Я приподнимаюсь и жадно беру член Димы в рот, не прекращая двигать другой рукой по горячей тяжести Ромки. Дима начинает материться, ладонь ложится на голову, прихватывает за хвост и несдержанно насаживает меня ртом на член. Я максимально расслабляю горло, позволяя иметь себя, дурея от запаха, от самого своего положения, от все усиливающихся спазмов между ног.
Не сразу понимаю, что меня перехватывают и заставляют взять в рот второй член. Он пахнет по-другому, похоже, но все же иначе. И не менее возбуждающе. Я меняю руку, скольжу по мокрому от моей слюны стволу, чувствую, как мои любовники стонут, как подаются ко мне, уже напрочь растеряв свой яростный настрой, превратившись в послушных мне Зверей.
Это только кажется, наверно, со стороны, что они меня подчиняют. Имеют. На самом деле, все ровно наоборот. Они послушны каждому моему движению руки, языка, они настолько податливы, словно огромные породистые жеребцы, усмирённые хрупкой владелицей. И это тоже заводит.

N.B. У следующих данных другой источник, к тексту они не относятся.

PMC8933915-12935 2022 2542 MOESM7 ESM.xlsx-MET GS-Unnamed 41 MET
Homo sapiens, Enrichr library Rummagene kinases

Study: PMC8933915
Set type: gene sets mined from supplementary tables of open-access papers
Resource: https://rummagene.com/

Genes (96):
ANKRD26, ANKRD52, ARHGAP11A, ASPM, ATAD5, BLM, BRCA2, BRCC3, BRIP1, CCDC88A, CDHR3, CDK13, CHAF1B, CILK1, CLSPN, DNA2, DNAJA1, E2F8, EDRF1, EML5, ERCC6L2, EXT1, FBXO43, FBXO5, FEN1,
FUS, GABRE, GEN1, GPATCH4, GPR75, H4C1, H4C11, H4C12, H4C13, H4C14, H4C15, H4C16, H4C2, H4C3, H4C4, H4C5, H4C6, H4C8, H4C9, HSPH1, KIF11, KIFBP, LMNB1, LRIF1, LTV1,
MCM10, MCM3, MDN1, MTERF2, N4BP1, NAIP, NEXN, NSUN2, NSUN6, NT5DC2, PAXIP1, PDE3B, PDSS1, PHAX, PHF14, PHF20L1, PHTF1, POLA2, PPID, RBBP6, SFPQ, SKP2, SLC10A5, SMCHD1, SNRNP35,
SUV39H2, SYNCRIP, TAS2R10, TAS2R14, TM2D3, TRAPPC12, TRMT10C, TRMU, TTF2, TUBD1, UHRF1, WDR76, YLPM1, ZHX1, ZNF107, ZNF208, ZNF729, ZNF780A, ZNF780B, ZNF91, ZNF99
Organism: Homo sapiens
Source: Harmonizome dataset COSMIC Cell Line Gene Mutation Profiles
Set type: cell line
Association: gene-cell line associations by mutation of gene in cell line
Measurement: gene mutation by data aggregation

Genes (346):
AADAT, ABCB11, ACSM2B, ADM2, AK9, ALDH4A1, ALMS1, ALPL, ANGPTL6, ANKRD33, ANKRD44, APOBEC3D, ARAP2, ARFGEF3, ARHGAP33, ARHGAP8, ARID2, ARID3A, ARL5B, ASAH1, ASB7, ASB8, ATAD3A, ATAD3B, ATP13A4,
ATP2C1, BCLAF1, BDH1, BICD2, BIRC6, BMI1, BOC, BRINP2, BUB1, C1S, C3, CA9, CADPS2, CALY, CBX1, CCDC107, CCDC88A, CELF2, CFAP65, CFLAR, CHD2, CHD8, CIDEC, COL12A1, CRTAM,
CSMD1, CSNK1G1, CUBN, CWH43, CYBB, DAPK1, DARS1, DDIT3, DDX1, DGCR8, DHDDS, DLG5, DLX6, DNAI7, DOCK10, DOCK2, DOCK8, DPT, DSG1, DST, DUSP15, DUSP4, DZIP1L, EIF5B, ELL2,
EMC8, ENPEP, EPB41L4A, ERBB4, ESPL1, ESS2, F2RL3, FABP1, FAM169A, FANCA, FBN2, FBXW5, FBXW7, FLACC1, FLG2, FNDC1, FNTB, FRAS1, FRMPD2, FSCN1, FYCO1, GALNT14, GHR, GIGYF1, GINS3,
GIPC2, GLDN, GLI3, GOLGA2P5, GOLPH3L, GPT2, GREB1L, GRIPAP1, GTPBP4, HADH, HERC5, HERC6, HLTF, HOMER1, HOXA1, HPSE, HSPA4, HTR1A, HTT, HYDIN, ICE1, IGSF9B, IL16, INSRR, IPO9,
ITGA2B, ITGA3, ITK, ITM2A, ITPR3, KCNH5, KCTD20, KIAA1671, KIDINS220, KIF20B, KIF5B, KIFC2, KIR3DL2, KLHL2, KLK13, KLK14, KLK9, KRT2, KRTAP1-1, KRTAP4-8, LAMC1, LDB1, LELP1, LILRA6, LIMK2,
LIN54, LIPH, LMAN2L, LMTK2, LRBA, LRP2, LYPD1, MAPK4, MAPK8IP1, MAPRE3, MAPT, MARCHF7, MAST4, MCHR1, MCRS1, MED16, MEP1A, METTL2B, MMP24, MSTN, MTFR2, MUC19, MUC4, MUS81, MXRA5,
MYO3B, NAPEPLD, NBPF10, NEU2, NFE2, NFRKB, NID2, NIPBL, NOD2, NOTCH2NLA, NRP1, NUP214, NYNRIN, OBSCN, OGDHL, OPN5, OR10G9, OR10Q1, OR14A16, OR4C6, OR52A1, OR6C76, OTOG, PACSIN2, PAK2,
PCDH15, PCDHB15, PCDHB2, PCDHB4, PCMTD1, PDE1C, PDE4DIP, PHF21A, PIAS3, PIP4K2C, PKD1L1, PKN1, PLEKHA7, PLXNC1, PMVK, PNP, POC5, POGK, POLA2, POLE, POLRMT, POU6F2, PPIL3, PPP3CB, PRPF3,
PRR5-ARHGAP8, PSAT1, PSIP1, PTPRZ1, PXDNL, RAB40B, RAD51AP2, RAD51B, RANBP2, RB1CC1, RBM10, RELCH, RFC4, RNASE13, RNASE6, RNF216, RNPS1, RPAP1, RTEL1, RTN4RL2, RUSC1, SAA2, SACK1F, SACS, SAFB2,
SAMD7, SCLT1, SCML4, SDF2, SEMA3A, SEMG1, SERPINA5, SESTD1, SGK1, SH3GL3, SHANK2, SHKBP1, SHROOM1, SHROOM3, SIL1, SIN3B, SLC10A7, SLC13A3, SLC18A1, SLC25A19, SLC35F5, SLC36A3, SLC39A12, SLC39A14, SLC4A11,
SLCO1A2, SLITRK4, SNRPN, SNTA1, SORCS2, SORD, SPATA13, SPECC1L, STX16, STXBP3, STYXL2, SUMO4, SYNE2, SYNRG, TANC2, TAS2R30, TAS2R38, TAS2R46, TAS2R7, TBC1D17, TBC1D19, TBCCD1, TBCK, TDH, TENT5A,
TFCP2L1, TJP3, TMEM161B, TMEM210, TMEM229A, TMEM53, TMPRSS11F, TNKS2, TP53BP1, TRHDE, TRIM47, TRIM64B, TSHZ2, TTN, TUBA4A, TXNL4B, UBR5, UPF1, UPRT, USP15, UTP20, UTRN, VPS13B, WDR47, WNT3A,
WNT9A, WRN, ZBTB41, ZBTB44, ZC3H4, ZFYVE9, ZMIZ1, ZNF225, ZNF292, ZNF394, ZNF487, ZNF510, ZNF525, ZNF687, ZNF749, ZNF786, ZNF804B, ZNF99, ZNRF3, ZNRF4, ZSWIM8

Set: NB10
Compound: PKCβ inhibitor 1
Species: Homo sapiens
Database: Probes & Drugs

Targets (7):
- JAK1 (Janus kinase 1): biochemical pActivity 6.11
- JAK2 (Janus kinase 2): biochemical pActivity 5.42
- JAK3 (Janus kinase 3): biochemical pActivity 7.77
- PRKCA (protein kinase C alpha): biochemical pActivity 6.48
- PRKCB (protein kinase C beta): inhibitor; biochemical pActivity 8.3
- PRKCE (protein kinase C epsilon): biochemical pActivity 5.55
- TYK2 (tyrosine kinase 2): biochemical pActivity 5.64
CLCF1, CARTPT, AKR1D1, ATP1A2, CCNP, FOSL1, COL6A2, DNAJB1, ACVR2A, CH25H, DUS4L, DNAJB7, FFAR3, DEPDC4, FEZF1, DHRS7C, DNA2, EHD2, FEM1B, CHMP4C, CREBL2, BCKDHA, ERO1A, FZD4, DNAAF3,
GINM1, CCT2, GARIN4, YJU2B, ATP5PD, ACTB, CYP2C9, DAP, FKBP9, CDV3, CTBP1-DT, AKT3, ADAD2, DEFB1, DIXDC1, COQ10B, ANGPTL8, CRYGN, ATF2, DGCR8, DUSP6, CCDC47, C1orf210, FAHD1, DNAI1,
CCDC163, CREG1, CYB561A3, APOC1, FZR1, CCNA2, ARSL, EEF1G, GFOD2, ANP32B, DOCK4, MIR1915HG, ARNT, AGER, FDXR, FXYD5, CCNL2, BUD13, CTH, CFAP119, LINC02693, RTL8B, DST, ARPC1A, BMS1P4,
MTRFR, FAM86FP, FBN2, DEPDC1, DNM1L, AGPAT4, ANKRD17, DYNC2H1, DYNC1LI2, COA6, CCDC167, CCL8, ARIH2OS, DNM2, DKC1, DERL2, ANKRD53, ELAVL3, APOL6, FAM181A-AS1, COX20, ARFGAP3, SACK1C, CD2, DGKH,
FIBP, FARP1, GCKR, CBR4, CEP15, APAF1, CPB2, FAAP20, DHRS11, EAF2, CALM2, CEBPZ, ASAP1, CHD2, CABYR, ALDH3B1, EVC2, DDX11L2, CNST, GGA1, C9orf163, ARHGEF17, CCDC57, EIF2AK3, FXYD2,
CYSRT1, C1orf174, APOL3, BBOX1, FAM171A2, DUS3L, AGXT, FNBP1, CCNT2, FBXW7, FOXM1, CLEC9A, ATRX, GABPB2, ABRAXAS1, FRMPD2, BAZ2B, FLT3, CKAP4, CCDC71L, CABS1, ADAP1, BLID, COPS3, CRAMP1,
FAR2, COL20A1, ERAS, F7, CDC20B, APBA3, ETFDH, ARHGEF12, ACVR1, ATG9B, DCTN3, ATP6V1G2, ANG, DHX34, SLF1, CTF1, BICDL3P, ADAM21P1, CALHM5, EHD3, CIITA, EEIG1, FCRLB, ANKRD9, ARF4,
CPD, DOHH, ABCB4, ABCF3, E2F2, FBP2, CCDC102B, GALNT9, COL6A4P1, ACP1, CPM, ACADVL, ACOT13, FRRS1L, FUNDC1, BSDC1, EXD2, ESM1, APOM, CCNJ, ASCL2, AIMP1, CSF3, CSRNP1, CDK4,
CSDE1, CABLES2, ART3, EAPP, ENO1-AS1, CDS2, DENND1B, CNOT1, SLF2, EFR3A, BNIP2, ASB16-AS1, CCDC66, BYSL, GALE, CHRNA1, AKNA, CYP51A1, CNTNAP4, ANKRD2, DOLK, BDNF-AS, DTNB, EBLN2, DNAAF19,
ADO, BRD7, CSNK1G1, ANGPTL1, DIRAS3, GART, PPP3CA-DT, ABCA15P, ETNK1, ATP5MC3, CARD16, ANXA7, FAM13B, CLASP2, CNKSR3, ARL2, FLJ21408, CARD9, EXT2, AGO3, BDH2, GLYAT, ABCA13, FLOT2, CD63,
COMMD3-BMI1, ABHD5, GAS6, ASB2, CYP2C19, EFNA1, CLEC14A, RPP38-DT, AP3M1, CASZ1, COA5, CILP, CARHSP1, GALNT3, CYB5R4, ASPHD1, FILIP1L, MCRIP1, DAGLB, ADGRL2, ADAM17, ADAT1, ALDH8A1, GLRX2, DUSP8,
HDIP1, GARIN5B, CABCOCO1, ANGPTL3, ARHGEF33, CTSL, AGMO, CDT1, EPB41, NHSL1-AS1, ECH1, CCL13, FAM86EP, FGF14, ABHD4, BEST1, DCUN1D5, DTWD2, AGO2, DMTF1, ABHD17B, EIF4E, ATP5MC1, CALHM4, CC2D2B,
FST, CCDC159, FAM131A, CCT3, EBPL, GAR1, CANX, ANGPTL4, FAM120A, DCAF17, AMFR, ERRFI1, BCAS4, RTL8C, LINC03042, SNHG32, CAPN1, FBLN5, GIMAP1-GIMAP5, CCND2, CCDC90B, CYCS, CSTA, ATP6V0C, BDNF,
ARHGAP11B, ARL8B, ATP6V1E2, CDKL5, C16orf95, EWSR1, EIF4B, ACSM3, CAHM, CALR, CPXCR1, EIF2AK1, COX4I1, CFAP95, CD109, ACY1, AGAP1, CCL20, CHTOP, C1S, GGNBP2, CD55, C3, FBXO11, CCDC80,
DKKL1, FNDC4, ASAP2, VPS26C, CD274, GAST, CCNK, ALG13, ANKRD22, AEBP1, ARHGAP10, ABHD11, CSNK1E, ANK2, GLMP, FBXL19-AS1, ZNF22-AS1, EIF3I, GGPS1, FTL, NDUFAF8, CWC25, AP1S1, ACSM1, BAG3,
C2orf76, CEP63, AIFM2, S1PR3, EVPLL, BLOC1S3, TSLIG2, GARIN5A, ELMOD1, APLF, CIB3, ABLIM1, FGD2, EIF4A3, ERP29, CDCP2, ETNK2, CEMP1, CUTC, CALCB, ABHD6, CCDC22, DNAJC25-GNG10, ATP2C1, COQ8A,
BLOC1S1-RDH5, COLEC12, WASHC3, PSMA3-AS1, BKGD, FOXD2, GGNBP1, CATIP, AGGF1, DCTN6, ANKRD36BP1, CRYZL1, FKBP15, BCL10, CFD, FAM219A, ADSS2, DHRS7, EIF2B4, DDX10, COL12A1, BICD1, BRAT1, ATP5MC2, CD2BP2,
CALB2, ENDOU, DAG1, COX19, ANKRD11, DACT1, ACAT2, AP1AR, DDI2, RAB5IF, CFAP36, CLUH, CCDC121, CD14, ERLEC1, ABHD14B, C5orf15, ALDH1L2, CACNB1, ACTBL2, CLASP1, CLTCL1, CAPN11, DIABLO, COQ4,
FAR1, GLI2, GAS2L1, EFHD2, FAM89A, ACSS3, ERCC6, ALKBH2, AFF1, AKAP9, BHLHE40, BMPR1B, CCSER1, GABARAPL1, FOLR3, ANXA2R, ERCC5, DESI2, B4GALT1, CCT6A3P, ARHGAP25, CYP2U1, CMTR2, AADAC, EZR,
BMERB1, CDADC1, AP1M2, ACOX2, CSGALNACT1, AZI2, BLMH, CAST, FAM167A, GABPB1-IT1, ADRA1B, CLK4, CXCL14, DISP1, BTF3, CENPI, CYB5R5, FAM169A, CTXN3, C19orf47, ARHGAP19, FAM177A1, AP1S2, CORO7-PAM16, C1GALT1,
ADM2, DIAPH3, CXCL1, CCDC50, GBA2, ESRP1, C6orf132, ENO1, FXYD1, C5orf22, F8, CDC7, C1orf53, ACTL7A, C21orf91, C5AR1, G2E3, CHST10, GMCL1, ARPC1B, CDC42, CLBA1, COG5, FLRT3, CELA2A,
FGB, CEP57, AAK1, MIDEAS, FASLG, CBX1, DUSP23, GALNT2, CYP2D6, ATF6, GALM, ADGRG3, ALKBH7, CGA, CYSTM1, CCDC39, BTAF1, DNAI7, FRYL, CLDN12, C5orf63, ATP5ME, EDA2R, CHD7, DENND6A,
DUSP14, DTL, AIDA, CDA, DDAH1, ERH, FOXF2, ARHGAP33, DNAJC25, BRD4, CHPT1, G6PC3, CD302, CTNS, ACOT9, SPRING1, BAP1, EIF4H, AP1G1, ALKBH8, F3, ARMC12, POFUT3, CDKL4, ATF1,
FBXO32, ATXN1L, ANKRD1, BNIP3L, FKBP11, CDR2, TMEM267, ARMC3, COL26A1, GLA, CAPN5, CCNQ, TENT5A, G0S2, CTRB2, RAMAC, EID1, EFEMP2, C22orf23, CXorf58, CCP110, GDPGP1, CYBRD1, DMBT1, CCBE1,
CRTAP, EVI5L, CCDC32, CCDC82, ATP6V1G1, GBP3, DLX5, C4orf33, BGN, AKAP5, ALDH2, AVPI1, DPY30, DR1, EPM2AIP1, CDK2AP2, ABT1, CTDSP1, ERVK13-1, PJVK, CTDP1, CDC40, ASCC3, ERLIN2, ADGRF3,
C9orf72, TEKTIP1, ANGEL2, DCUN1D4, CPNE1, ARIH2, DDX41, CAV2, CCDC28A, COQ5, ABCA17P, CREB3, CFAP97, ARID3A, GLG1, ATAD1, CBY1, AXL, BSN-DT, AGA, FOXN1, EFTUD2, FSTL5, UQCC6, CTNNA1,
FAM3B, ATP11C, FAM86HP, ANKRD24, DNAJC12, C7orf25, C11orf96, CUL4A, GLS2, ADAMTS15, CAMK4, ADAM28, C4orf46, CXCR1, DOCK5, DLEU2, GBP1P1, BTN2A1, FIBIN, DDX6, ACTA2, ADORA3, CA12, AXDND1, DISP2,
DNAJB11, ANKRD10, DACT3, RLIG1, FLJ33534, GINS2, C18orf63, ODR4, ATP6AP2, MYG1, GAREM1, CCDC174, CDC14B, FN1, CSNK2A3, MINDY1, CD38, ABCF2, COL8A1, ADH5, ARMC9, B3GLCT, CT55, DNAJC15, CASP9,
CAMK2N2, CDK19, CCL23, CIPC, FAIM2, FAM135A, BTG3, FOSB, ARL4D, CSMD3, CHCHD1, FRZB, ASPH, FTSJ3, DLEC1, DLG2, MIGA2, B3GALNT2, CCDC138, DHPS, ANKZF1, ENTPD3-AS1, CENPH, COL4A1, CSRP2,
CCDC158, EFL1, DBT, FNDC3B, FBXW11, GK, CDYL2, CNOT6L, ACTR1B, GGTA1P, ANAPC10, AVPR2, FAM86DP, ERG28, C1R, FAM86B2, CSNK1G3, ARID5B, EEF1A1, ADAMTS6, ERI1, EPHX4, AGBL2, C11orf86, FFAR4,
ADH4, GABRA5, ACIN1, CAAP1, F2RL2, CDK5RAP3, PKD1L1-AS1, CXXC1P1, ENTPD7, BRD8, GLRX, DCTN1, EIF2B2, DAW1, ABCA8, AGFG2, CMYA5, CFAP61, DHRS4-AS1, AP2M1, FNIP1, EZH1, ADGRF4, CPEB2, AKR1C1,
AMDHD2, DDX42, ANGPTL6, ARHGEF6, CEP85L, TENT5B, ALDH6A1, DHCR7, CNGA3, CCM2, FAM47E, BLVRB, GCK, GBP1, ABCC3, DEGS1, DNAJA3, ATG3, ARHGAP28, EMC9, CWC27, INTS11, FMC1, DNAH7, GARS1,
FAM163B, FER1L4, TCIM, DDIAS, EIF4G2, CACYBP, CAPNS2, CORO2B, CCAR1, MIR4453HG, GAS2L2, AIMP2, ANXA9, EIF4EBP2, CHAC1, CRKL, CA5BP1, CEP162, CREB3L2, COQ2, DDX39A, CNDP2, ADAR, CDK8, AQP8,
ATP1B3, CUBN, ARID4A, ALAS1, BRAF, EEF2KMT, AMD1, ARL15, CALCRL, FIS1, ARL4A, ACOX3, ACACA, DPP4, AP4B1, CPSF4, CMC1, BICC1, ACADSB, CA13, FBL, GK5, FAM24B-CUZD1, ARL6IP5, BLM,
FAM76B, C1RL, ELF2, ELK1, DUSP18, CALD1, FAM86C1P, GAB2, CSTF1, FBXL13, PEX39, ARHGAP24, DCAF11, C16orf89, CTSF, CCDC124, CTSC, ACTR2, EIF1AD, AASDHPPT, ABCA2, LINC02817, CEP55, ACOT12, DIPK2A,
ATG12, DDAH2, ADAMTSL4, CYP2W1, FAAP100, FDPS, ARL2-SNX15, GAPDH, FYB1, C5, CSPP1, CCDC127, CREB5, ANO1, EPS8L3, CTCF, ACLY, CDK13, GDI2, CASC3, SPEM2, ARHGAP19-SLIT1, C2CD3, AZIN2, ABHD14A,
FOXRED1, CIMIP5, DECR2, CXCL17, CHCHD7, SELENOI, C5orf34, ERI3, CCT8, VPS50, ATL3, ATMIN, CABLES1, EHBP1, DIPK1A, EXOSC9, CHAF1A, COPA, BLOC1S1, GEMIN8, BAK1, CTBP1, ECSIT, FAM86C2P, CEP70,
CPOX, EPHA4, GCSAML, FCHO1, FGD4, DDX11L10, E2F3, DARS2, CDC37L1, EVC, ADAM19, GIMAP1, ARMC5, BTRC, FAM186A, ENOSF1, ETV1, CDC37, DCUN1D3, DNM3OS, DLEU1, GFOD1, CENPL, CDO1, CAB39,
CFAP47, AGPAT5, ALG1, INTS15, C1QTNF9B, GDPD1, ETF1, CCT5, FAM184A, COPZ1, GHITM, CDK16, DENND4A, ATP2B4, FHIP2A, FAM138D, CNN1, RMC1, COX6A1, CERT1, C9orf152, ATG16L1, CHSY1, FANCB, ZBED11,
CIROZ, CCDC85B, C8orf58, GH1, DNAJB9, CANT1, COX7B, ELANE, FBXO8, BCDIN3D, ADRM1, CEP95, CHMP1B, CENPU, CD151, C11orf71, EIF4EBP3, CDKN2D, ETS1, ACBD5, CHRNB3, AKAP13, CRK, CAP1, ANAPC2,
ATG5, FAM187B, ADK, CASP4, ATRN, GINS4, CAMSAP2, FNDC11, ELP2, CBS, DPYSL3, EIF5A, COL24A1, ANGPTL5, APBB2, DNMBP-AS1, DMRTB1, APOLD1, EPHA2, CHD8, EIF3D, COL5A3, EIF1AX, DENND5A, DDX5,
FRA10AC1, ATP13A1, ADD3, EMP2, COX7A2, RETREG2, ALG8, CYP24A1, BLOC1S5, DGCR11, BUD31, FAM3A, AP1M1, GJD4, AGK, FAM219B, FN3KRP, CCDC171, ATG16L2, FKBP3, EMG1, DSG3, DTX4, EMC8, GLIS3,
DYSF, FADS1, CTBS, CFAP410, DKK3, CDK5RAP2, FAP, ARID4B, DLX4, APEH, CYB5D2, DNAJC3, ATAD5, COL6A3, GABRA4, ARL5B, EIF5, GABARAPL2, DHRS7B, ADAMTS9-AS2, FMNL2, EGOT, ATG4B, ESYT2, EIF2S2,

Потому что в подчинении есть кайф только когда оно обоюдное.
Долго они не выдерживают, подхватывают меня на руки, зацеловывая по пути, тащат к дивану.
И там я , наконец, получаю то, что хочу, чтоб унялась моя боль в низу живота.
Дима сажает меня сверху на себя. С размаху. Не размениваясь на прелюдии и не раздеваясь даже. И меня раздевая только по необходимости. То есть, задрав юбку и порвав белье.
И я настолько уже готова, что большего и не требуется. Заведена так, что сразу начинаю скользить вверх и вниз по члену, вздрагивая от каждого касания к клитору, наклоняясь вперед, чтоб потереться им о жесткий волос на лобке моего зверя.